MOD-Net: A Machine Learning Approach via Model-Operator-Data Network for Solving PDEs

TL;DR

MOD-Net introduces a machine learning framework that combines model-driven regularization with data to efficiently solve both linear and nonlinear PDEs, reducing computational cost and improving accuracy.

Contribution

The paper presents a novel MOD-Net framework that leverages operator representation and limited labeled data to solve PDEs more efficiently than existing neural operators.

Findings

Efficiently solves Poisson and radiative transfer equations

Requires fewer labels for training, reducing computational cost

Successfully applies to nonlinear PDEs like Burgers equation

Abstract

In this paper, we propose a a machine learning approach via model-operator-data network (MOD-Net) for solving PDEs.
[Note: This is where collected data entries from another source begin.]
r_2349: PA phosphatase (1-18:0, 2-18:1), ER membrane | H2O + phosphatidate (1-18:0, 2-18:1) → phosphate + diglyceride (1-18:0, 2-18:1) | endoplasmic reticulum membrane | 3.1.3.4 | A0A3F2Y8J8_DEKBR | -
r_2337No2: 1-acyl-sn-glycerol-3-phosphate acyltransferase (1-18:0, 2-18:1), ER membrane (No2) | 0.0037037 prot_A0A3F2Y3G0 [cytoplasm] + pmet_r_2337 [endoplasmic reticulum membrane] → CoA [endoplasmic reticulum membrane] + phosphatidate (1-18:0, 2-18:1) [endoplasmic reticulum membrane] | several | - | A0A3F2Y3G0_DEKBR | -
r_2311: glycerol-3-phosphate acyltransferase (18:1), ER membrane | oleoyl-CoA + glycerol 3-phosphate → CoA + 1-acyl-sn-glycerol 3-phosphate (18:1) | endoplasmic reticulum membrane | 2.3.1.15, 2.3.1.42 | A0A3F2XYC1_DEKBR or A0A3F2Y4Q2_DEKBR | -
r_2338: 1-acyl-sn-glycerol-3-phosphate acyltransferase (1-18:1, 2-16:1), ER membrane | palmitoleoyl-CoA(4-) + 1-acyl-sn-glycerol 3-phosphate (18:1) → CoA + phosphatidate (1-18:1, 2-16:1) | endoplasmic reticulum membrane | 2.3.1.23, 2.3.1.51 | A0A3F2Y3G0_DEKBR | -
r_2350: PA phosphatase (1-18:1, 2-16:1), ER membrane | H2O + phosphatidate (1-18:1, 2-16:1) → phosphate + diglyceride (1-18:1, 2-16:1) | endoplasmic reticulum membrane | 3.1.3.4 | A0A3F2Y8J8_DEKBR | -
arm_r_2339: 1-acyl-sn-glycerol-3-phosphate acyltransferase (1-18:1, 2-18:1), ER membrane (arm) | oleoyl-CoA + 1-acyl-sn-glycerol 3-phosphate (18:1) → pmet_r_2339 | endoplasmic reticulum membrane | - | A0A3F2Y2U2_DEKBR or A0A3F2Y3G0_DEKBR | -
r_2339No1: 1-acyl-sn-glycerol-3-phosphate acyltransferase (1-18:1, 2-18:1), ER membrane (No1) | 0.0037037 prot_A0A3F2Y2U2 [cytoplasm] + pmet_r_2339 [endoplasmic reticulum membrane] → CoA [endoplasmic reticulum membrane] + phosphatidate (1-18:1, 2-18:1) [endoplasmic reticulum membrane] | several | - | A0A3F2Y2U2_DEKBR | -
r_2351: PA phosphatase (1-18:1, 2-18:1), ER membrane | H2O + phosphatidate (1-18:1, 2-18:1) → phosphate + diglyceride (1-18:1, 2-18:1) | endoplasmic reticulum membrane | 3.1.3.4 | A0A3F2Y8J8_DEKBR | -
r_2339No2: 1-acyl-sn-glycerol-3-phosphate acyltransferase (1-18:1, 2-18:1), ER membrane (No2) | 0.0037037 prot_A0A3F2Y3G0 [cytoplasm] + pmet_r_2339 [endoplasmic reticulum membrane] → CoA [endoplasmic reticulum membrane] + phosphatidate (1-18:1, 2-18:1) [endoplasmic reticulum membrane] | several | - | A0A3F2Y3G0_DEKBR | -
r_2312: dihydroxyacetone phosphate acyltransferase (16:0), ER membrane | palmitoyl-CoA + dihydroxyacetone phosphate → CoA + acylglycerone phosphate (16:0) | endoplasmic reticulum membrane | 2.3.1.15, 2.3.1.42 | A0A3F2XYC1_DEKBR or A0A3F2Y4Q2_DEKBR | -
r_2313: dihydroxyacetone phosphate acyltransferase (16:1), ER membrane | palmitoleoyl-CoA(4-) + dihydroxyacetone phosphate → CoA + acylglycerone phosphate (16:1) | endoplasmic reticulum membrane | 2.3.1.15, 2.3.1.42 | A0A3F2XYC1_DEKBR or A0A3F2Y4Q2_DEKBR | -
r_2314: dihydroxyacetone phosphate acyltransferase (18:0), ER membrane | stearoyl-CoA + dihydroxyacetone phosphate → CoA + acylglycerone phosphate (18:0) | endoplasmic reticulum membrane | 2.3.1.15, 2.3.1.42 | A0A3F2XYC1_DEKBR or A0A3F2Y4Q2_DEKBR | -
r_2315: dihydroxyacetone phosphate acyltransferase (18:1), ER membrane | oleoyl-CoA + dihydroxyacetone phosphate → CoA + acylglycerone phosphate (18:1) | endoplasmic reticulum membrane | 2.3.1.15, 2.3.1.42 | A0A3F2XYC1_DEKBR or A0A3F2Y4Q2_DEKBR | -
r_2316: glycerol-3-phosphate acyltransferase (16:0), lipid particle | glycerol 3-phosphate + palmitoyl-CoA → CoA + 1-acyl-sn-glycerol 3-phosphate (16:0) | lipid particle | 2.3.1.15, 2.3.1.42 | A0A3F2XYC1_DEKBR or A0A3F2Y4Q2_DEKBR | -
r_2340No1: 1-acyl-sn-glycerol-3-phosphate acyltransferase (1-16:0, 2-18:1), lipid particle (No1) | oleoyl-CoA [lipid particle] + 1-acyl-sn-glycerol 3-phosphate (16:0) [lipid particle] + 0.0037037 prot_A0A3F2Y2U2 [cytoplasm] → CoA [lipid particle] + phosphatidate (1-16:0, 2-18:1) [lipid particle] | several | - | A0A3F2Y2U2_DEKBR | -
r_2317: glycerol-3-phosphate acyltransferase (16:1), lipid particle | glycerol 3-phosphate + palmitoleoyl-CoA(4-) → CoA + 1-acyl-sn-glycerol 3-phosphate (16:1) | lipid particle | 2.3.1.15, 2.3.1.42 | A0A3F2XYC1_DEKBR or A0A3F2Y4Q2_DEKBR | -
r_2341No1: 1-acyl-sn-glycerol-3-phosphate acyltransferase (1-16:1, 2-18:1), lipid particle (No1) | oleoyl-CoA [lipid particle] + 1-acyl-sn-glycerol 3-phosphate (16:1) [lipid particle] + 0.0037037 prot_A0A3F2Y2U2 [cytoplasm] → CoA [lipid particle] + phosphatidate (1-16:1, 2-18:1) [lipid particle] | several | - | A0A3F2Y2U2_DEKBR | -
r_2318: glycerol-3-phosphate acyltransferase (18:0), lipid particle | glycerol 3-phosphate + stearoyl-CoA → CoA + 1-acyl-sn-glycerol 3-phosphate (18:0) | lipid particle | 2.3.1.15, 2.3.1.42 | A0A3F2XYC1_DEKBR or A0A3F2Y4Q2_DEKBR | -
r_2342No1: 1-acyl-sn-glycerol-3-phosphate acyltransferase (1-18:0, 2-18:1), lipid particle (No1) | oleoyl-CoA [lipid particle] + 1-acyl-sn-glycerol 3-phosphate (18:0) [lipid particle] + 0.0037037 prot_A0A3F2Y2U2 [cytoplasm] → CoA [lipid particle] + phosphatidate (1-18:0, 2-18:1) [lipid particle] | several | - | A0A3F2Y2U2_DEKBR | -
r_2319: glycerol-3-phosphate acyltransferase (18:1), lipid particle | glycerol 3-phosphate + oleoyl-CoA → CoA + 1-acyl-sn-glycerol 3-phosphate (18:1) | lipid particle | 2.3.1.15, 2.3.1.42 | A0A3F2XYC1_DEKBR or A0A3F2Y4Q2_DEKBR | -
r_2343No1: 1-acyl-sn-glycerol-3-phosphate acyltransferase (1-18:1, 2-18:1), lipid particle (No1) | oleoyl-CoA [lipid particle] + 1-acyl-sn-glycerol 3-phosphate (18:1) [lipid particle] + 0.0037037 prot_A0A3F2Y2U2 [cytoplasm] → CoA [lipid particle] + phosphatidate (1-18:1, 2-18:1) [lipid particle] | several | - | A0A3F2Y2U2_DEKBR | -
r_2320: dihydroxyacetone phosphate acyltransferase (16:0), lipid particle | dihydroxyacetone phosphate + palmitoyl-CoA → CoA + acylglycerone phosphate (16:0) | lipid particle | 2.3.1.15, 2.3.1.42 | A0A3F2XYC1_DEKBR or A0A3F2Y4Q2_DEKBR | -
r_2321: dihydroxyacetone phosphate acyltransferase (16:1), lipid particle | dihydroxyacetone phosphate + palmitoleoyl-CoA(4-) → CoA + acylglycerone phosphate (16:1) | lipid particle | 2.3.1.15, 2.3.1.42 | A0A3F2XYC1_DEKBR or A0A3F2Y4Q2_DEKBR | -
r_2322: dihydroxyacetone phosphate acyltransferase (18:0), lipid particle | dihydroxyacetone phosphate + stearoyl-CoA → CoA + acylglycerone phosphate (18:0) | lipid particle | 2.3.1.15, 2.3.1.42 | A0A3F2XYC1_DEKBR or A0A3F2Y4Q2_DEKBR | -
r_2323: dihydroxyacetone phosphate acyltransferase (18:1), lipid particle | dihydroxyacetone phosphate + oleoyl-CoA → CoA + acylglycerone phosphate (18:1) | lipid particle | 2.3.1.15, 2.3.1.42 | A0A3F2XYC1_DEKBR or A0A3F2Y4Q2_DEKBR | -
r_3224: DGPP phosphatase (1-16:0, 2-16:1), vacuolar membrane | H2O + 1,2-diacylglycerol 3-diphosphate (1-16:0, 2-16:1) → phosphatidate (1-16:0, 2-16:1) + phosphate + H+ | vacuolar membrane | 3.1.3.4, 3.1.3.81 | A0A3F2YA23_DEKBR | -
EMBL GEMs Streptomyces azureus ATCC 14921: Valine, leucine, and isoleucine metabolism
Organism: Streptomyces azureus ATCC 14921
20 reactions and 18 genes.
The model file names no subsystems; reactions are grouped by the subsystem or pathway that their identifiers have in BiGG, VMH, KEGG or MetaCyc.

- H2O + (S)-3-Hydroxyisobutyryl-CoA -> CoA + H+ + 3-Hydroxy-2-methylpropanoate in the cytosol. 3-hydroxyisobutyryl-CoA hydrolase (EC 3.1.2.4), no gene assigned.
- NAD+ + 3-Hydroxy-2-methylpropanoate -> H+ + NADH + (S)-Methylmalonate semialdehyde in the cytosol. 3-hydroxyisobutyrate dehydrogenase (EC 1.1.1.35), no gene assigned.
- H+ + 2 Pyruvate -> (S)-2-Acetolactate + CO2 in the cytosol. Acetolactate synthase (EC 2.2.1.6), encoded by WP_010048631.1 and WP_059422797.1.
- (R)-2,3-Dihydroxy-3-methylbutanoate + NADP+ <-> (S)-2-Acetolactate + H+ + NADPH in the cytosol. Ketol-acid reductoisomerase (2,3-dihydroxy-3-methylbutanoate) (EC 1.1.1.86), encoded by WP_059422798.1.
- O2 + 2 Isobutyryl-CoA -> 2 H2O + 2 2-Methylprop-2-enoyl-CoA in the cytosol. Acyl CoA dehydrogenase  isobutyryl CoA (EC 1.3.99.2), encoded by WP_059415833.1 or WP_059424800.1.
- (R)-2,3-Dihydroxy-3-methylbutanoate -> 3-Methyl-2-oxobutanoate + H2O in the cytosol. Dihydroxy-acid dehydratase (2,3-dihydroxy-3-methylbutanoate) (EC 4.2.1.9), encoded by WP_059417341.1 or WP_059423524.1.
- 3-Methyl-2-oxobutanoate + Acetyl-CoA + H2O -> 3-Carboxy-3-hydroxy-4-methylpentanoate + CoA + H+ in the cytosol. 2-isopropylmalate synthase (EC 2.3.3.13), encoded by WP_059414085.1 or WP_059421980.1.
- 2-Isopropylmaleate + H2O <-> 3-Carboxy-3-hydroxy-4-methylpentanoate in the cytosol. 2-isopropylmalate hydratase (EC 4.2.1.33), encoded by WP_059421950.1 and WP_059421951.1.
- H2O + NAD+ + L-Valine <-> 3-Methyl-2-oxobutanoate + H+ + NADH + Ammonium in the cytosol. Valine dehydrogenase (EC 1.4.1.23, 1.4.1.9), encoded by WP_059420594.1.
- 2-Oxoglutarate + L-Valine <-> 3-Methyl-2-oxobutanoate + L-Glutamate in the cytosol. Valine transaminase (EC 2.6.1.6), encoded by WP_059421985.1 or WP_059423619.1 or WP_063889024.1.
- 2-Oxoglutarate + L-Isoleucine <-> (S)-3-Methyl-2-oxopentanoate + L-Glutamate in the cytosol. Isoleucine transaminase (EC 2.6.1.42), encoded by WP_059421985.1 or WP_059423619.1.
- 2-Oxoglutarate + L-Leucine <-> 4-Methyl-2-oxopentanoate + L-Glutamate in the cytosol. Leucine transaminase (EC 2.6.1.67), encoded by WP_059421985.1 or WP_059423619.1 or WP_063889024.1.
- H2O + L-Leucine + NAD+ <-> 4-Methyl-2-oxopentanoate + H+ + NADH + Ammonium in the cytosol. L leucine dehydrogenase (EC 1.4.1.9), encoded by WP_059420594.1.
- 3-Carboxy-2-hydroxy-4-methylpentanoate + NAD+ -> 3-Carboxy-4-methyl-2-oxopentanoate + H+ + NADH in the cytosol. 3-isopropylmalate dehydrogenase (EC 1.1.1.85), encoded by WP_059421987.1.
- 3-Carboxy-4-methyl-2-oxopentanoate + H+ -> 4-Methyl-2-oxopentanoate + CO2 in the cytosol. 2-Oxo-4-methyl-3-carboxypentanoate decarboxylation (EC 1.1.1.85), encoded by spontaneous.
- 3-Carboxy-2-hydroxy-4-methylpentanoate <-> 2-Isopropylmaleate + H2O in the cytosol. 3-isopropylmalate dehydratase (EC 4.2.1.33), encoded by WP_059421950.1 and WP_059421951.1.
- L-Threonine -> 2-Oxobutanoate + Ammonium in the cytosol. L-threonine deaminase (EC 4.3.1.19), encoded by WP_059414275.1 or WP_059414354.1.
- 2-Oxobutanoate + H+ + Pyruvate -> (S)-2-Aceto-2-hydroxybutanoate + CO2 in the cytosol. 2-aceto-2-hydroxybutanoate synthase (EC 2.2.1.6), no gene assigned.
- (S)-2-Aceto-2-hydroxybutanoate + H+ + NADPH <-> (R)-2,3-Dihydroxy-3-methylpentanoate + NADP+ in the cytosol. Ketol-acid reductoisomerase (2-Acetolactate) (EC 1.1.1.86), encoded by WP_059422798.1.
- (R)-2,3-Dihydroxy-3-methylpentanoate -> (S)-3-Methyl-2-oxopentanoate + H2O in the cytosol. Dihydroxy-acid dehydratase (2,3-dihydroxy-3-methylpentanoate) (EC 4.2.1.9), encoded by WP_059417341.1 or WP_059423524.1.

Genes: WP_010048631.1, WP_059422797.1, WP_059415833.1, WP_059424800.1, WP_059417341.1, WP_059423524.1, WP_059421985.1, WP_059423619.1, WP_059421987.1, WP_059421950.1, WP_059421951.1, WP_059414085.1, WP_059421980.1, WP_059422798.1, WP_063889024.1, WP_059420594.1, WP_059414275.1, WP_059414354.1
Pathway: Nucleotide excision repair - Aureibacter tunicatorum
KEGG pathway atk03420
Organism: Aureibacter tunicatorum (Prokaryotes > Bacteria > Bacteroidota > Aureibacter)
Class: Genetic Information Processing > Replication and repair

Genes:
* mfd (AUTU_39440): transcription-repair-coupling factor [K03723; EC 5.6.2.4]
* uvrA1 (AUTU_00400): UvrABC system protein A [K03701]
* uvrA2 (AUTU_36910): UvrABC system protein A [K03701]
* uvrB (AUTU_03680): UvrABC system protein B [K03702]
* uvrC (AUTU_36780): UvrABC system protein C [K03703]
* uvrD (AUTU_11850): DNA helicase [K03657; EC 5.6.2.4]
* polA (AUTU_03080): DNA polymerase I [K02335; EC 2.7.7.7]
* ligA (AUTU_11610): DNA ligase [K01972; EC 6.5.1.2]
16. Phosphatidylglycerol synthase (n-C16:0) (PGSA160), EC 2.7.8.5
   CDP-1,2-dihexadecanoylglycerol + Glycerol 3-phosphate => CMP + H+ + Phosphatidylglycerophosphate (dihexadecanoyl, n-C16:0)  (cytosol)

17. Phosphatidylglycerol phosphate phosphatase (n-C16:0) (PGPP160), EC 3.1.3.27
   H2O + Phosphatidylglycerophosphate (dihexadecanoyl, n-C16:0) => Phosphatidylglycerol (dihexadecanoyl, n-C16:0) + Phosphate  (cytosol)

18. Phosphatidylserine syntase (n-C16:0) (PSSA160), EC 2.7.8.8
   CDP-1,2-dihexadecanoylglycerol + L-Serine => CMP + H+ + Phosphatidylserine (dihexadecanoyl, n-C16:0)  (cytosol)

19. Phosphatidylserine decarboxylase (n-C16:0) (PSD160), EC 4.1.1.65
   H+ + Phosphatidylserine (dihexadecanoyl, n-C16:0) => CO2 + Phosphatidylethanolamine (dihexadecanoyl, n-C16:0)  (cytosol)

20. Lysophospholipase L2 (2-acylglycerophosphotidate, n-C16:1) (LPLIPAL2A161)
   2-hexadec-9-enoyl-sn-glycerol 3-phosphate + H2O => Glycerol 3-phosphate + 2 H+ + Hexadecenoate (n-C16:1)  (cytosol)

21. Glycerol-3-phosphate acyltransferase (C12:0) (G3PAT120), EC 2.3.1.15
   Dodecanoyl-ACP (n-C12:0ACP) + Glycerol 3-phosphate => 1-dodecanoyl-sn-glycerol 3-phosphate + Acyl carrier protein  (cytosol)

22. 1-tetradecanoyl-sn-glycerol 3-phosphate O-acyltransferase (n-C12:0) (AGPAT120), EC 2.3.1.51
   1-dodecanoyl-sn-glycerol 3-phosphate + Dodecanoyl-ACP (n-C12:0ACP) => Acyl carrier protein + 1,2-didodecanoyl-sn-glycerol 3-phosphate  (cytosol)
   Genes: WP_009481168.1

23. Glycerol-3-phosphate acyltransferase (C14:0) (G3PAT140), EC 2.3.1.15
   Glycerol 3-phosphate + Myristoyl-ACP (n-C14:0ACP) => 1-tetradecanoyl-sn-glycerol 3-phosphate + Acyl carrier protein  (cytosol)

24. 1-tetradecanoyl-sn-glycerol 3-phosphate O-acyltransferase (n-C14:0) (AGPAT140), EC 2.3.1.51
   1-tetradecanoyl-sn-glycerol 3-phosphate + Myristoyl-ACP (n-C14:0ACP) => Acyl carrier protein + 1,2-ditetradecanoyl-sn-glycerol 3-phosphate  (cytosol)
   Genes: WP_009481168.1

25. Glycerol-3-phosphate acyltransferase (C16:0) (G3PAT160), EC 2.3.1.15
   Glycerol 3-phosphate + Palmitoyl-ACP (n-C16:0ACP) => 1-hexadecanoyl-sn-glycerol 3-phosphate + Acyl carrier protein  (cytosol)

26. 1-hexadecanoyl-sn-glycerol 3-phosphate O-acyltransferase (n-C16:0) (AGPAT160), EC 2.3.1.51
   1-hexadecanoyl-sn-glycerol 3-phosphate + Palmitoyl-ACP (n-C16:0ACP) => Acyl carrier protein + 1,2-dihexadecanoyl-sn-glycerol 3-phosphate  (cytosol)
   Genes: WP_009481168.1 or WP_009483325.1

27. Glycerol-3-phosphate acyltransferase (C16:1) (G3PAT161), EC 2.3.1.15
   Glycerol 3-phosphate + Cis-hexadec-9-enoyl-[acyl-carrier protein] (n-C16:1) => 1-hexadec-9-enoyl-sn-glycerol 3-phosphate + Acyl carrier protein  (cytosol)

28. 1-hexadec-7-enoyl-sn-glycerol 3-phosphate O-acyltransferase (n-C16:1) (AGPAT161), EC 2.3.1.51
   1-hexadec-9-enoyl-sn-glycerol 3-phosphate + Cis-hexadec-9-enoyl-[acyl-carrier protein] (n-C16:1) => Acyl carrier protein + 1,2-dihexadec-9-enoyl-sn-glycerol 3-phosphate  (cytosol)
   Genes: WP_009481168.1

29. Glycerol-3-phosphate acyltransferase (C18:0) (G3PAT180), EC 2.3.1.15
   Glycerol 3-phosphate + Octadecanoyl-ACP (n-C18:0ACP) => 1-octadecanoyl-sn-glycerol 3-phosphate + Acyl carrier protein  (cytosol)

30. 1-octadecanoyl-sn-glycerol 3-phosphate O-acyltransferase (n-C18:0) (AGPAT180), EC 2.3.1.51
   1-octadecanoyl-sn-glycerol 3-phosphate + Octadecanoyl-ACP (n-C18:0ACP) => Acyl carrier protein + 1,2-dioctadecanoyl-sn-glycerol 3-phosphate  (cytosol)
   Genes: WP_009481168.1
UDP-alpha-D-glucuronate biosynthesis in Armadillidium nasatum

Class: Nucleotide-sugar biosynthesis. Proteins placed by automatic annotation (unreviewed entries).

Sub-pathway: UDP-alpha-D-glucuronate from UDP-alpha-D-glucose
Step 1 of 1: UDP-glucose 6-dehydrogenase (EC 1.1.1.22). Genes: sgl (Anas_01736, A0A5N5TKQ6)
  UDP-alpha-D-glucose + 2 NAD(+) + H2O = UDP-alpha-D-glucuronate + 2 NADH + 3 H(+) [RHEA:23596]
UDP-alpha-D-glucuronate biosynthesis in Marinobacter salinus

Class: Nucleotide-sugar biosynthesis. Proteins placed by automatic annotation (unreviewed entries).

Sub-pathway: UDP-alpha-D-glucuronate from UDP-alpha-D-glucose
Step 1 of 1: UDP-glucose 6-dehydrogenase (EC 1.1.1.22). Genes: BKP64_04280 (A0A1D9GIM5)
  UDP-alpha-D-glucose + 2 NAD(+) + H2O = UDP-alpha-D-glucuronate + 2 NADH + 3 H(+) [RHEA:23596]
UDP-alpha-D-glucuronate biosynthesis in Limihaloglobus sulfuriphilus

Class: Nucleotide-sugar biosynthesis. Proteins placed by automatic annotation (unreviewed entries).

Sub-pathway: UDP-alpha-D-glucuronate from UDP-alpha-D-glucose
Step 1 of 1: UDP-glucose 6-dehydrogenase (EC 1.1.1.22). Genes: tuaD (SMSP2_01691, A0A1Q2MF69)
  UDP-alpha-D-glucose + 2 NAD(+) + H2O = UDP-alpha-D-glucuronate + 2 NADH + 3 H(+) [RHEA:23596]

A MOD-Net is driven by a model to solve PDEs based on operator representation with regularization from data. For linear PDEs, we use a DNN to parameterize the Green's function and obtain the neural operator to approximate the solution according to the Green's method. To train the DNN, the empirical risk consists of the mean squared loss with the least square formulation or the variational formulation of the governing equation and boundary conditions. For complicated problems, the empirical risk also includes a few labels, which are computed on coarse grid points with cheap computation cost and significantly improves the model accuracy. Intuitively, the labeled dataset works as a regularization in addition to the model constraints. The MOD-Net solves a family of PDEs rather than a specific one and is much more efficient than original neural operator because few expensive labels are required. We numerically show MOD-Net is very efficient in solving Poisson equation and one-dimensional radiative transfer equation. For nonlinear PDEs, the nonlinear MOD-Net can be similarly used as an ansatz for solving nonlinear PDEs, exemplified by solving several nonlinear PDE problems, such as the Burgers equation.